Now, at Liverpool, the position of Rafael Benitez seems to have been undermined still further by the actions of their owners, George Gillett and Tom Hicks. It
has become apparent as the season has worn on that Liverpool are not going to mount a serious championship challenge in the Premier League. In fact, if anything they seem to have taken a
backward step since last season, and are currently playing like they have more in common with the likes of Everton, Manchester City and Portsmouth than they have with Chelsea, Manchester United
and Arsenal. The money that was reported to be delivered to Benitez to further strengthen his squad doesn't appear to have been forthcoming, and now there are worrying rumours coming from
Anfield regarding a need to restructure the club's finances ahead of the construction of a proposed new stadium in Stanley Park.
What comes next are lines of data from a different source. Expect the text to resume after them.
EMBL GEMs Acinetobacter bohemicus ANC 3994: Tyrosine, Tryptophan, and Phenylalanine Metabolism
Organism: Acinetobacter bohemicus ANC 3994
20 reactions and 26 genes.
The model file names no subsystems; reactions are grouped by the subsystem or pathway that their identifiers have in BiGG, VMH, KEGG or MetaCyc.

1. 3-deoxy-D-arabino-heptulosonate 7-phosphate synthetase (DDPA), EC 2.5.1.54
   D-Erythrose 4-phosphate + H2O + Phosphoenolpyruvate -> 2-Dehydro-3-deoxy-D-arabino-heptonate 7-phosphate + Phosphate  (cytosol)
   Genes: WP_004649425.1 or WP_004649472.1

2. 3-dehydroquinate synthase (DHQS), EC 4.2.3.4
   2-Dehydro-3-deoxy-D-arabino-heptonate 7-phosphate -> 3-Dehydroquinate + Phosphate  (cytosol)
   Genes: WP_004650597.1

3. 3-dehydroquinate dehydratase, irreversible (DHQTi), EC 4.2.1.10
   3-Dehydroquinate -> 3-Dehydroshikimate + H2O  (cytosol)
   Genes: WP_004648985.1 or WP_004649026.1

4. Shikimate dehydrogenase (SHK3Dr), EC 1.1.1.282
   3-Dehydroshikimate + H+ + Nicotinamide adenine dinucleotide phosphate - reduced <-> Nicotinamide adenine dinucleotide phosphate + Shikimate  (cytosol)
   Genes: WP_004650526.1

5. Shikimate kinase (SHKK), EC 2.7.1.71
   ATP + Shikimate -> ADP + H+ + Shikimate 5-phosphate  (cytosol)
   Genes: WP_004650598.1

6. 3-phosphoshikimate 1-carboxyvinyltransferase (PSCVT), EC 2.5.1.19
   Phosphoenolpyruvate + Shikimate 5-phosphate <-> 5-O-(1-Carboxyvinyl)-3-phosphoshikimate + Phosphate  (cytosol)
   Genes: WP_004648583.1

7. Chorismate synthase (CHORS), EC 4.2.3.5
   5-O-(1-Carboxyvinyl)-3-phosphoshikimate -> Chorismate + Phosphate  (cytosol)
   Genes: WP_004649482.1

8. Anthranilate synthase (ANS), EC 4.1.3.27
   Chorismate + L-Glutamine -> Anthranilate + L-Glutamate + H+ + Pyruvate  (cytosol)
   Genes: WP_004650659.1 and WP_004651477.1

9. Anthranilate phosphoribosyltransferase (ANPRT), EC 2.4.2.18
   Anthranilate + 5-Phospho-alpha-D-ribose 1-diphosphate -> Diphosphate + N-(5-Phospho-D-ribosyl)anthranilate  (cytosol)
   Genes: WP_004648575.1 or WP_004651476.1

10. Phosphoribosylanthranilate isomerase (irreversible) (PRAIi), EC 5.3.1.24
   N-(5-Phospho-D-ribosyl)anthranilate -> 1-(2-Carboxyphenylamino)-1-deoxy-D-ribulose 5-phosphate  (cytosol)
   Genes: WP_004649515.1

11. Indole-3-glycerol-phosphate synthase (IGPS), EC 4.1.1.48
   1-(2-Carboxyphenylamino)-1-deoxy-D-ribulose 5-phosphate + H+ -> C'-(3-Indolyl)-glycerol 3-phosphate + CO2 + H2O  (cytosol)
   Genes: WP_004651475.1

12. Tryptophan synthase (indoleglycerol phosphate) (TRPS1), EC 4.2.1.20
   C'-(3-Indolyl)-glycerol 3-phosphate + L-Serine -> Glyceraldehyde 3-phosphate + H2O + L-Tryptophan  (cytosol)
   Genes: trpA [WP_004649507_1] and WP_004649514.1

13. Tryptophan synthase (indoleglycerol phosphate) (TRPS3), EC 4.2.1.20
   C'-(3-Indolyl)-glycerol 3-phosphate -> Glyceraldehyde 3-phosphate + Indole  (cytosol)
   Genes: trpA [WP_004649507_1]

14. Tryptophan synthase (indole) (TRPS2), EC 4.2.1.20
   Indole + L-Serine -> H2O + L-Tryptophan  (cytosol)
   Genes: WP_004649266.1 or WP_004649514.1

15. Phenylalanine transaminase (PHETA1), EC 2.6.1.9
   2-Oxoglutarate + L-Phenylalanine <-> L-Glutamate + Phenylpyruvate  (cytosol)
   Genes: WP_004648581.1 or WP_004649427.1 or WP_004649588.1 or ACSSVE_RS11925 [WP_004650203_1] or WP_004651376.1 or ACSSVE_RS03780 [WP_004651492_1] or WP_004651547.1

16. Tyrosine transaminase (TYRTA), EC 2.6.1.1, 2.6.1.5, 2.6.1.57
   2-Oxoglutarate + L-Tyrosine <-> 3-(4-Hydroxyphenyl)pyruvate + L-Glutamate  (cytosol)
   Genes: WP_004648581.1 or WP_004649427.1 or WP_004649588.1 or WP_004651376.1 or ACSSVE_RS03780 [WP_004651492_1] or WP_004651547.1

17. Indolepyruvate ferredoxin oxidoreductase (phenylpyvurate) (IOR2b)
   Coenzyme A + Phenylpyruvate + Ferredoxin (oxidized form 4:2) <-> CO2 + H+ + Phenylacetyl-CoA + Ferredoxin (reduced form 4:2)  (cytosol)

18. Chorismate mutase (CHORM), EC 5.4.99.5
   Chorismate -> Prephenate  (cytosol)
   Genes: WP_004648580.1

19. Prephenate dehydrogenase (PPND), EC 1.3.1.12
   Nicotinamide adenine dinucleotide + Prephenate -> 3-(4-Hydroxyphenyl)pyruvate + CO2 + Nicotinamide adenine dinucleotide - reduced  (cytosol)
   Genes: WP_004648583.1

20. Prephenate dehydratase (PPNDH), EC 4.2.1.91
   H+ + Prephenate -> CO2 + H2O + Phenylpyruvate  (cytosol)
   Genes: WP_004648580.1

Genes: WP_004648575.1, WP_004651476.1, WP_004650659.1, WP_004651477.1, WP_004648580.1, WP_004649482.1, WP_004649425.1, WP_004649472.1, WP_004650597.1, WP_004648985.1, WP_004649026.1, WP_004651475.1, WP_004648581.1, WP_004649427.1, WP_004649588.1, ACSSVE_RS11925, WP_004651376.1, ACSSVE_RS03780, WP_004651547.1, WP_004648583.1, WP_004649515.1, WP_004650526.1, WP_004650598.1, trpA, WP_004649514.1, WP_004649266.1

There are some Liverpool supporters that are starting to sound
increasingly alarmed, to the point of drawing similarities with the beginning of the decline of Leeds United.
The problem at the centre of Liverpool's current difficulties is the funding of their take-over last year. As with Manchester United, Liverpool were subject to
a leveraged buyout, meaning that Gillett and Hicks utilised stock market rules to purchase the club for a fraction of its actual value. At the time, Liverpool's supporters were very supine
about it all. Stars and stripes flags were waved at Anfield. The new owners were more than happy to lap up the praise when they got to the European Cup final in May, even though they'd had
precious little to do with it. This season, their big summer signing Fernando Torres has carried them single-handedly through the season. They made a dog's dinner of getting through their group
stage, losing to Besiktas and Marseille in a group that they should have had sewn up with games to spare. In the Premier League, they have slowly and consistently fallen further and further
away from the top three since the start of the season.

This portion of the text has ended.